[Opening THE RECORDS section]

(1S,4R)-(+)-Fenchone
KEGG compound C11387
Also called: (+)-Fenchone

## Properties
- Formula: C10H16O
- Exact mass: 152.1201
- Mol weight: 152.23

## Reactions
- (-)-endo-Fenchol + NAD+ <=> (1S,4R)-(+)-Fenchone + NADH + H+ (R09984, EC 1.1.1.322)
- (-)-endo-Fenchol + NADP+ <=> (1S,4R)-(+)-Fenchone + NADPH + H+ (R09985, EC 1.1.1.322)

## Classification
- Lipids > PR  Prenol lipids > PR01 Isoprenoids > PR0102 C10 isoprenoids (monoterpenes) > PR010212 Bicyclic monoterpenoids
- Phytochemical compounds > Terpenoids > Monoterpenoids (C10) > Cyclic monoterpenes

## Cross-references
- CAS: 4695-62-9
- PubChem: 13561
- KNApSAcK: C00003045
- NIKKAJI: J209.323E
EC 3.1.1.94: versiconal hemiacetal acetate esterase

Other names: VHA esterase
Class: Hydrolases (EC 3.-.-.-) > Acting on ester bonds (EC 3.1.-.-) > Carboxylic ester hydrolases (EC 3.1.1.-)
Reaction catalysed:
- (2S,3S)-versiconal hemiacetal acetate + H2O = (2S-3S)-versiconal hemiacetal + acetate + H(+)
- (3S)-versiconol acetate + H2O = (S)-versiconol + acetate + H(+)
Rhea reactions: (2S,3S)-versiconal hemiacetal acetate + H2O = (2S-3S)-versiconal hemiacetal + acetate + H(+) (RHEA:35715); (3S)-versiconol acetate + H2O = (S)-versiconol + acetate + H(+) (RHEA:35719)
Comments:
- Isolated from the mold Aspergillus parasiticus.
- Involved in a metabolic grid that leads to aflatoxin biosynthesis.
Pathways recorded on its proteins:
- Mycotoxin biosynthesis; aflatoxin biosynthesis (1)
- Mycotoxin biosynthesis (1)
- Mycotoxin biosynthesis; sterigmatocystin biosynthesis (1)

Swiss-Prot proteins (3 in 3 organisms):
- Aspergillus nidulans (strain FGSC A4 / ATCC 38163 / CBS 112.46 / NRRL 194 / M139) (Emericella nidulans): stcI (Q00675)
- Aspergillus parasiticus (strain ATCC 56775 / NRRL 5862 / SRRC 143 / SU-1): aflJ (Q6UEG5)
- Dothistroma septosporum (strain NZE10 / CBS 128990) (Red band needle blight fungus) (Mycosphaerella pini): Est1 (M2YJ38)
Organism: Homo sapiens

Subunits:
Cullin-1 (CUL1, UniProt Q13616). Core component of multiple cullin-RING-based SCF (SKP1-CUL1-F-box protein) E3 ubiquitin-protein ligase complexes, which mediate the ubiquitination of proteins involved in cell cycle progression, signal transduction and transcription. In the SCF complex, serves as a rigid scaffold that organizes the SKP1-F-box protein and RBX1 subunits. May contribute to catalysis through positioning of the substrate and the ubiquitin-conjugating enzyme. The E3 ubiquitin-protein ligase activity of the complex is dependent on the neddylation of the cullin subunit and exchange of the substrate recognition component is mediated by TIP120A/CAND1. The functional specificity of the SCF complex depends on the F-box protein as substrate recognition component. SCF(BTRC) and SCF(FBXW11) direct ubiquitination of CTNNB1 and participate in Wnt signaling. SCF(FBXW11) directs ubiquitination of phosphorylated NFKBIA. SCF(BTRC) directs ubiquitination of NFKBIB, NFKBIE, ATF4, SMAD3, SMAD4, CDC25A, FBXO5 and probably NFKB2. SCF(SKP2) directs ubiquitination of phosphorylated CDKN1B/p27kip and is involved in regulation of G1/S transition. SCF(SKP2) directs ubiquitination of ORC1, CDT1, RBL2, ELF4, CDKN1A, RAG2, FOXO1A, and probably MYC and TAL1. SCF(FBXW7) directs ubiquitination of cyclin E, NOTCH1 released notch intracellular domain (NICD), and probably PSEN1. SCF(FBXW2) directs ubiquitination of GCM1. SCF(FBXO32) directs ubiquitination of MYOD1. SCF(FBXO7) directs ubiquitination of BIRC2 and DLGAP5. SCF(FBXO33) directs ubiquitination of YBX1. SCF(FBXO1) directs ubiquitination of BCL6 and DTL but does not seem to direct ubiquitination of TP53. SCF(BTRC) mediates the ubiquitination of NFKBIA at 'Lys-21' and 'Lys-22'; the degradation frees the associated NFKB1-RELA dimer to translocate into the nucleus and to activate transcription. SCF(CCNF) directs ubiquitination of CCP110. SCF(FBXL3) and SCF(FBXL21) direct ubiquitination of CRY1 and CRY2. SCF(FBXO9) direct ubiquitination of TTI1 and TELO2. SCF(FBXO10) directs ubiquitination of BCL2.
F-box only protein 31 (FBXO31, UniProt Q5XUX0). Component of some SCF (SKP1-cullin-F-box) protein ligase complex that plays a central role in G1 arrest following DNA damage. Specifically recognizes phosphorylated cyclin-D1 (CCND1), promoting its ubiquitination and degradation by the proteasome, resulting in G1 arrest. May act as a tumor suppressor.
E3 ubiquitin-protein ligase RBX1 (RBX1, UniProt P62877), EC 6.3.2.-. E3 ubiquitin ligase component of multiple cullin-RING-based E3 ubiquitin-protein ligase complexes which mediate the ubiquitination and subsequent proteasomal degradation of target proteins, including proteins involved in cell cycle progression, signal transduction, transcription and transcription-coupled nucleotide excision repair. The functional specificity of the E3 ubiquitin-protein ligase complexes depends on the variable substrate recognition components. As a component of the CSA complex promotes the ubiquitination of ERCC6 resulting in proteasomal degradation. Through the RING-type zinc finger, seems to recruit the E2 ubiquitination enzyme, like CDC34, to the complex and brings it into close proximity to the substrate. Probably also stimulates CDC34 autoubiquitination. May be required for histone H3 and histone H4 ubiquitination in response to ultraviolet and for subsequent DNA repair. Promotes the neddylation of CUL1, CUL2, CUL4 and CUL4 via its interaction with UBE2M. Involved in the ubiquitination of KEAP1, ENC1 and KLHL41. In concert with ATF2 and CUL3, promotes degradation of KAT5 thereby attenuating its ability to acetylate and activate ATM.
S-phase kinase-associated protein 1 (SKP1, UniProt P63208). Essential component of the SCF (SKP1-CUL1-F-box protein) ubiquitin ligase complex, which mediates the ubiquitination of proteins involved in cell cycle progression, signal transduction and transcription. In the SCF complex, serves as an adapter that links the F-box protein to CUL1. The functional specificity of the SCF complex depends on the F-box protein as substrate recognition component. SCF(BTRC) and SCF(FBXW11) direct ubiquitination of CTNNB1 and participate in Wnt signaling. SCF(FBXW11) directs ubiquitination of phosphorylated NFKBIA. SCF(BTRC) directs ubiquitination of NFKBIB, NFKBIE, ATF4, SMAD3, SMAD4, CDC25A, FBXO5 and probably NFKB2. SCF(SKP2) directs ubiquitination of phosphorylated CDKN1B/p27kip and is involved in regulation of G1/S transition. SCF(SKP2) directs ubiquitination of ORC1, CDT1, RBL2, ELF4, CDKN1A, RAG2, FOXO1A, and probably MYC and TAL1. SCF(FBXW7) directs ubiquitination of cyclin E, NOTCH1 released notch intracellular domain (NICD), and probably PSEN1. SCF(FBXW2) directs ubiquitination of GCM1. SCF(FBXO32) directs ubiquitination of MYOD1. SCF(FBXO7) directs ubiquitination of BIRC2 and DLGAP5. SCF(FBXO33) directs ubiquitination of YBX1. SCF(FBXO11) directs ubiquitination of BCL6 and DTL but does not seem to direct ubiquitination of TP53. SCF(BTRC) mediates the ubiquitination of NFKBIA at 'Lys-21' and 'Lys-22'; the degradation frees the associated NFKB1-RELA dimer to translocate into the nucleus and to activate transcription. SCF(CCNF) directs ubiquitination of CCP110. SCF(FBXL3) and SCF(FBXL21) direct ubiquitination of CRY1 and CRY2. SCF(FBXO9) direct ubiquitination of TTI1 and TELO2. SCF(FBXO10) direct ubiquitination of BCL2.

Enzyme or complex: Ubiquitin E3 ligase (FBXO31, SKP1A, CUL1, RBX1)
EC 5.5.1 (BRENDA)
KEGG pathways: Aminobenzoate degradation; Biosynthesis of secondary metabolites; Biosynthesis of type II polyketide products; Microbial metabolism in diverse environments
MetaCyc pathways: 3,4,6-trichlorocatechol degradation; 3-chlorocatechol degradation II (ortho); 4-methylcatechol degradation (ortho cleavage); 4-sulfocatechol degradation; 6-methylpretetramide biosynthesis; actinorhodin biosynthesis; equisetin biosynthesis; sch210971 and sch210972 biosynthesis
Steroidogenesis Dysregulation
Key event 2367, AOP-Wiki

Level of organisation: Cellular

Part of:
- Emerging OPFRS reproductive outcome pathway (AOP 595, as key event)
MNXR129957: thioredoxin-disulfide reductase (NADPH)

Reaction: duroquinol (MNXM165173) + 2 NADP(+) (MNXM5) = duroquinone (MNXM17440) + 2 NADPH (MNXM738702)
Not balanced or not checked.
EC numbers: 1.8.1.9 (thioredoxin-disulfide reductase (NADPH))

The same reaction in each source database:
- SABIO-RK 10695: 2 H+ + 2 NADPH + Duroquinone = 2 NADP+ + Tetramethyl-hydroquinone
Biotransformation rule bt0428: 4-Amino-1,2,4-triazinone derivative -> 1,2,4-Triazione (EAWAG-BBD)

Aerobic Likelihood: Likely
EAWAG-BBD Reaction(s):
Not found
Comments:
Photolytic cleavage, based on Cox, L., Hermosin, M.C., Cornejo, J. and Mansour, M. (1996) Chemosphere 33:2057-2064, and Parlar, H. and Korte, F. (1979) Chemosphere 8:797-807.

[Closing THE RECORDS section]

_WHAT YOU NEED TO DO_
Lines in the data containing the string "versiconol" are to be counted; give that number alone.

_ANSWER BOX_
2